* **REQUIREMENT**
Repeat only the stretch of lines below that runs from the line with "Step 20: 3-Oxooctanoyl-CoA" through the line with "Step 27: (S)-3-Hydroxybutanoyl-CoA", unaltered.

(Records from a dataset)
▬▬▬

beta-Oxidation (module M00087, complete in this genome)
Step 1: Palmitoyl-CoA <=> trans-Hexadec-2-enoyl-CoA. Palmitoyl-CoA + FAD <=> trans-Hexadec-2-enoyl-CoA + FADH2 (R01279, EC 1.3.3.6, 1.3.8.7, 1.3.8.8). Catalysed by acyl-CoA oxidase: GIY23_22400; acyl-CoA dehydrogenase: GIY23_11625, GIY23_14105, GIY23_14825, GIY23_14945, GIY23_15910; long-chain-acyl-CoA dehydrogenase: GIY23_18390.
Step 2: trans-Hexadec-2-enoyl-CoA <=> (S)-3-Hydroxyhexadecanoyl-CoA. (S)-3-Hydroxyhexadecanoyl-CoA <=> trans-Hexadec-2-enoyl-CoA + H2O (R04738, EC 4.2.1.17). Catalysed by enoyl-CoA hydratase: GIY23_17845; 3-hydroxyacyl-CoA dehydrogenase / enoyl-CoA hydratase / 3-hydroxybutyryl-CoA epimerase: GIY23_18360.
Step 3: (S)-3-Hydroxyhexadecanoyl-CoA <=> 3-Oxopalmitoyl-CoA. (S)-3-Hydroxyhexadecanoyl-CoA + NAD+ <=> 3-Oxopalmitoyl-CoA + NADH + H+ (R04737, EC 1.1.1.35). Catalysed by 3-hydroxyacyl-CoA dehydrogenase / enoyl-CoA hydratase / 3-hydroxybutyryl-CoA epimerase: GIY23_18360.
Step 4: 3-Oxopalmitoyl-CoA <=> Tetradecanoyl-CoA + Acetyl-CoA. Tetradecanoyl-CoA + Acetyl-CoA <=> CoA + 3-Oxopalmitoyl-CoA (R03991, EC 2.3.1.16). Catalysed by acetyl-CoA acyltransferase: GIY23_08185.
Step 5: Tetradecanoyl-CoA <=> trans-Tetradec-2-enoyl-CoA. Tetradecanoyl-CoA + FAD <=> trans-Tetradec-2-enoyl-CoA + FADH2 (R03990, EC 1.3.3.6, 1.3.8.7, 1.3.8.8). Catalysed by acyl-CoA oxidase: GIY23_22400; acyl-CoA dehydrogenase: GIY23_11625, GIY23_14105, GIY23_14825, GIY23_14945, GIY23_15910; long-chain-acyl-CoA dehydrogenase: GIY23_18390.
Step 6: trans-Tetradec-2-enoyl-CoA <=> (S)-3-Hydroxytetradecanoyl-CoA. (S)-3-Hydroxytetradecanoyl-CoA <=> trans-Tetradec-2-enoyl-CoA + H2O (R04740, EC 4.2.1.17). Catalysed by enoyl-CoA hydratase: GIY23_17845; 3-hydroxyacyl-CoA dehydrogenase / enoyl-CoA hydratase / 3-hydroxybutyryl-CoA epimerase: GIY23_18360.
Step 7: (S)-3-Hydroxytetradecanoyl-CoA <=> 3-Oxotetradecanoyl-CoA. (S)-3-Hydroxytetradecanoyl-CoA + NAD+ <=> 3-Oxotetradecanoyl-CoA + NADH (R04739, EC 1.1.1.35). Catalysed by 3-hydroxyacyl-CoA dehydrogenase / enoyl-CoA hydratase / 3-hydroxybutyryl-CoA epimerase: GIY23_18360.
Step 8: 3-Oxotetradecanoyl-CoA <=> Lauroyl-CoA + Acetyl-CoA. Lauroyl-CoA + Acetyl-CoA <=> CoA + 3-Oxotetradecanoyl-CoA (R03858, EC 2.3.1.16). Catalysed by acetyl-CoA acyltransferase: GIY23_08185.
Step 9: Lauroyl-CoA <=> 2-trans-Dodecenoyl-CoA. Lauroyl-CoA + FAD <=> 2-trans-Dodecenoyl-CoA + FADH2 (R03857, EC 1.3.3.6, 1.3.8.7, 1.3.8.8). Catalysed by acyl-CoA oxidase: GIY23_22400; acyl-CoA dehydrogenase: GIY23_11625, GIY23_14105, GIY23_14825, GIY23_14945, GIY23_15910; long-chain-acyl-CoA dehydrogenase: GIY23_18390.
Step 10: 2-trans-Dodecenoyl-CoA <=> (S)-3-Hydroxydodecanoyl-CoA. (S)-3-Hydroxydodecanoyl-CoA <=> 2-trans-Dodecenoyl-CoA + H2O (R04170, EC 4.2.1.17). Catalysed by enoyl-CoA hydratase: GIY23_17845; 3-hydroxyacyl-CoA dehydrogenase / enoyl-CoA hydratase / 3-hydroxybutyryl-CoA epimerase: GIY23_18360.
Step 11: (S)-3-Hydroxydodecanoyl-CoA <=> 3-Oxododecanoyl-CoA. (S)-3-Hydroxydodecanoyl-CoA + NAD+ <=> 3-Oxododecanoyl-CoA + NADH + H+ (R04741, EC 1.1.1.35). Catalysed by 3-hydroxyacyl-CoA dehydrogenase / enoyl-CoA hydratase / 3-hydroxybutyryl-CoA epimerase: GIY23_18360.
Step 12: 3-Oxododecanoyl-CoA <=> Decanoyl-CoA + Acetyl-CoA. Decanoyl-CoA + Acetyl-CoA <=> CoA + 3-Oxododecanoyl-CoA (R04742, EC 2.3.1.16). Catalysed by acetyl-CoA acyltransferase: GIY23_08185.
Step 13: Decanoyl-CoA <=> trans-Dec-2-enoyl-CoA. Decanoyl-CoA + FAD <=> trans-Dec-2-enoyl-CoA + FADH2 (R04754, EC 1.3.3.6, 1.3.8.7, 1.3.8.8). Catalysed by acyl-CoA oxidase: GIY23_22400; acyl-CoA dehydrogenase: GIY23_11625, GIY23_14105, GIY23_14825, GIY23_14945, GIY23_15910; long-chain-acyl-CoA dehydrogenase: GIY23_18390.
Step 14: trans-Dec-2-enoyl-CoA <=> (S)-Hydroxydecanoyl-CoA. (S)-Hydroxydecanoyl-CoA <=> trans-Dec-2-enoyl-CoA + H2O (R04744, EC 4.2.1.17). Catalysed by enoyl-CoA hydratase: GIY23_17845; 3-hydroxyacyl-CoA dehydrogenase / enoyl-CoA hydratase / 3-hydroxybutyryl-CoA epimerase: GIY23_18360.
Step 15: (S)-Hydroxydecanoyl-CoA <=> 3-Oxodecanoyl-CoA. Reaction R04743. No gene of this genome is placed on this step.
Step 16: 3-Oxodecanoyl-CoA <=> Octanoyl-CoA + Acetyl-CoA. Octanoyl-CoA + Acetyl-CoA <=> CoA + 3-Oxodecanoyl-CoA (R03778, EC 2.3.1.16). Catalysed by acetyl-CoA acyltransferase: GIY23_08185.
Step 17: Octanoyl-CoA <=> trans-Oct-2-enoyl-CoA. Octanoyl-CoA + FAD <=> trans-Oct-2-enoyl-CoA + FADH2 (R03777, EC 1.3.3.6, 1.3.8.7, 1.3.8.8). Catalysed by acyl-CoA oxidase: GIY23_22400; acyl-CoA dehydrogenase: GIY23_11625, GIY23_14105, GIY23_14825, GIY23_14945, GIY23_15910; long-chain-acyl-CoA dehydrogenase: GIY23_18390.
Step 18: trans-Oct-2-enoyl-CoA <=> (S)-3-Hydroxyoctanoyl-CoA. (S)-3-Hydroxyoctanoyl-CoA <=> trans-Oct-2-enoyl-CoA + H2O (R04746, EC 4.2.1.17). Catalysed by enoyl-CoA hydratase: GIY23_17845; 3-hydroxyacyl-CoA dehydrogenase / enoyl-CoA hydratase / 3-hydroxybutyryl-CoA epimerase: GIY23_18360.
Step 19: (S)-3-Hydroxyoctanoyl-CoA <=> 3-Oxooctanoyl-CoA. (S)-3-Hydroxyoctanoyl-CoA + NAD+ <=> 3-Oxooctanoyl-CoA + NADH + H+ (R04745, EC 1.1.1.35). Catalysed by 3-hydroxyacyl-CoA dehydrogenase / enoyl-CoA hydratase / 3-hydroxybutyryl-CoA epimerase: GIY23_18360.
Step 20: 3-Oxooctanoyl-CoA <=> Hexanoyl-CoA + Acetyl-CoA. Hexanoyl-CoA + Acetyl-CoA <=> CoA + 3-Oxooctanoyl-CoA (R04747, EC 2.3.1.16). Catalysed by acetyl-CoA acyltransferase: GIY23_08185.
Step 21: Hexanoyl-CoA <=> trans-Hex-2-enoyl-CoA. Hexanoyl-CoA + FAD <=> trans-Hex-2-enoyl-CoA + FADH2 (R04751, EC 1.3.3.6, 1.3.8.7, 1.3.8.8). Catalysed by acyl-CoA oxidase: GIY23_22400; acyl-CoA dehydrogenase: GIY23_11625, GIY23_14105, GIY23_14825, GIY23_14945, GIY23_15910; long-chain-acyl-CoA dehydrogenase: GIY23_18390.
Step 22: trans-Hex-2-enoyl-CoA <=> (S)-Hydroxyhexanoyl-CoA. (S)-Hydroxyhexanoyl-CoA <=> trans-Hex-2-enoyl-CoA + H2O (R04749, EC 4.2.1.17). Catalysed by enoyl-CoA hydratase: GIY23_17845; 3-hydroxyacyl-CoA dehydrogenase / enoyl-CoA hydratase / 3-hydroxybutyryl-CoA epimerase: GIY23_18360.
Step 23: (S)-Hydroxyhexanoyl-CoA <=> 3-Oxohexanoyl-CoA. (S)-Hydroxyhexanoyl-CoA + NAD+ <=> 3-Oxohexanoyl-CoA + NADH + H+ (R04748, EC 1.1.1.35). Catalysed by 3-hydroxyacyl-CoA dehydrogenase / enoyl-CoA hydratase / 3-hydroxybutyryl-CoA epimerase: GIY23_18360.
Step 24: 3-Oxohexanoyl-CoA <=> Butanoyl-CoA + Acetyl-CoA. Acetyl-CoA + Butanoyl-CoA <=> CoA + 3-Oxohexanoyl-CoA (R01177, EC 2.3.1.16, 2.3.1.9). Catalysed by acetyl-CoA C-acetyltransferase: GIY23_03780, GIY23_05290, GIY23_13295, GIY23_13315, GIY23_13445, GIY23_17075, GIY23_17935, GIY23_18365, GIY23_22200; acetyl-CoA acyltransferase: GIY23_08185.
Step 25: Butanoyl-CoA <=> Crotonoyl-CoA. Butanoyl-CoA + FAD <=> FADH2 + Crotonoyl-CoA (R01175, EC 1.3.3.6, 1.3.8.7). Catalysed by acyl-CoA oxidase: GIY23_22400; acyl-CoA dehydrogenase: GIY23_11625, GIY23_14105, GIY23_14825, GIY23_14945, GIY23_15910.
Step 26: Crotonoyl-CoA <=> (S)-3-Hydroxybutanoyl-CoA. (S)-3-Hydroxybutanoyl-CoA <=> Crotonoyl-CoA + H2O (R03026, EC 4.2.1.150, 4.2.1.17). Catalysed by enoyl-CoA hydratase: GIY23_17845; short-chain-enoyl-CoA hydratase: GIY23_14845; 3-hydroxyacyl-CoA dehydrogenase / enoyl-CoA hydratase / 3-hydroxybutyryl-CoA epimerase: GIY23_18360.
Step 27: (S)-3-Hydroxybutanoyl-CoA <=> Acetoacetyl-CoA. (S)-3-Hydroxybutanoyl-CoA + NAD+ <=> Acetoacetyl-CoA + NADH + H+ (R01975, EC 1.1.1.35). Catalysed by 3-hydroxyacyl-CoA dehydrogenase / enoyl-CoA hydratase / 3-hydroxybutyryl-CoA epimerase: GIY23_18360.
Step 28: Acetoacetyl-CoA <=> Acetyl-CoA. 2 Acetyl-CoA <=> CoA + Acetoacetyl-CoA (R00238, EC 2.3.1.16, 2.3.1.9). Catalysed by acetyl-CoA C-acetyltransferase: GIY23_03780, GIY23_05290, GIY23_13295, GIY23_13315, GIY23_13445, GIY23_17075, GIY23_17935, GIY23_18365, GIY23_22200; acetyl-CoA acyltransferase: GIY23_08185.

▬▬▬

* **ANSWER**
Step 20: 3-Oxooctanoyl-CoA <=> Hexanoyl-CoA + Acetyl-CoA. Hexanoyl-CoA + Acetyl-CoA <=> CoA + 3-Oxooctanoyl-CoA (R04747, EC 2.3.1.16). Catalysed by acetyl-CoA acyltransferase: GIY23_08185.
Step 21: Hexanoyl-CoA <=> trans-Hex-2-enoyl-CoA. Hexanoyl-CoA + FAD <=> trans-Hex-2-enoyl-CoA + FADH2 (R04751, EC 1.3.3.6, 1.3.8.7, 1.3.8.8). Catalysed by acyl-CoA oxidase: GIY23_22400; acyl-CoA dehydrogenase: GIY23_11625, GIY23_14105, GIY23_14825, GIY23_14945, GIY23_15910; long-chain-acyl-CoA dehydrogenase: GIY23_18390.
Step 22: trans-Hex-2-enoyl-CoA <=> (S)-Hydroxyhexanoyl-CoA. (S)-Hydroxyhexanoyl-CoA <=> trans-Hex-2-enoyl-CoA + H2O (R04749, EC 4.2.1.17). Catalysed by enoyl-CoA hydratase: GIY23_17845; 3-hydroxyacyl-CoA dehydrogenase / enoyl-CoA hydratase / 3-hydroxybutyryl-CoA epimerase: GIY23_18360.
Step 23: (S)-Hydroxyhexanoyl-CoA <=> 3-Oxohexanoyl-CoA. (S)-Hydroxyhexanoyl-CoA + NAD+ <=> 3-Oxohexanoyl-CoA + NADH + H+ (R04748, EC 1.1.1.35). Catalysed by 3-hydroxyacyl-CoA dehydrogenase / enoyl-CoA hydratase / 3-hydroxybutyryl-CoA epimerase: GIY23_18360.
Step 24: 3-Oxohexanoyl-CoA <=> Butanoyl-CoA + Acetyl-CoA. Acetyl-CoA + Butanoyl-CoA <=> CoA + 3-Oxohexanoyl-CoA (R01177, EC 2.3.1.16, 2.3.1.9). Catalysed by acetyl-CoA C-acetyltransferase: GIY23_03780, GIY23_05290, GIY23_13295, GIY23_13315, GIY23_13445, GIY23_17075, GIY23_17935, GIY23_18365, GIY23_22200; acetyl-CoA acyltransferase: GIY23_08185.
Step 25: Butanoyl-CoA <=> Crotonoyl-CoA. Butanoyl-CoA + FAD <=> FADH2 + Crotonoyl-CoA (R01175, EC 1.3.3.6, 1.3.8.7). Catalysed by acyl-CoA oxidase: GIY23_22400; acyl-CoA dehydrogenase: GIY23_11625, GIY23_14105, GIY23_14825, GIY23_14945, GIY23_15910.
Step 26: Crotonoyl-CoA <=> (S)-3-Hydroxybutanoyl-CoA. (S)-3-Hydroxybutanoyl-CoA <=> Crotonoyl-CoA + H2O (R03026, EC 4.2.1.150, 4.2.1.17). Catalysed by enoyl-CoA hydratase: GIY23_17845; short-chain-enoyl-CoA hydratase: GIY23_14845; 3-hydroxyacyl-CoA dehydrogenase / enoyl-CoA hydratase / 3-hydroxybutyryl-CoA epimerase: GIY23_18360.
Step 27: (S)-3-Hydroxybutanoyl-CoA <=> Acetoacetyl-CoA. (S)-3-Hydroxybutanoyl-CoA + NAD+ <=> Acetoacetyl-CoA + NADH + H+ (R01975, EC 1.1.1.35). Catalysed by 3-hydroxyacyl-CoA dehydrogenase / enoyl-CoA hydratase / 3-hydroxybutyryl-CoA epimerase: GIY23_18360.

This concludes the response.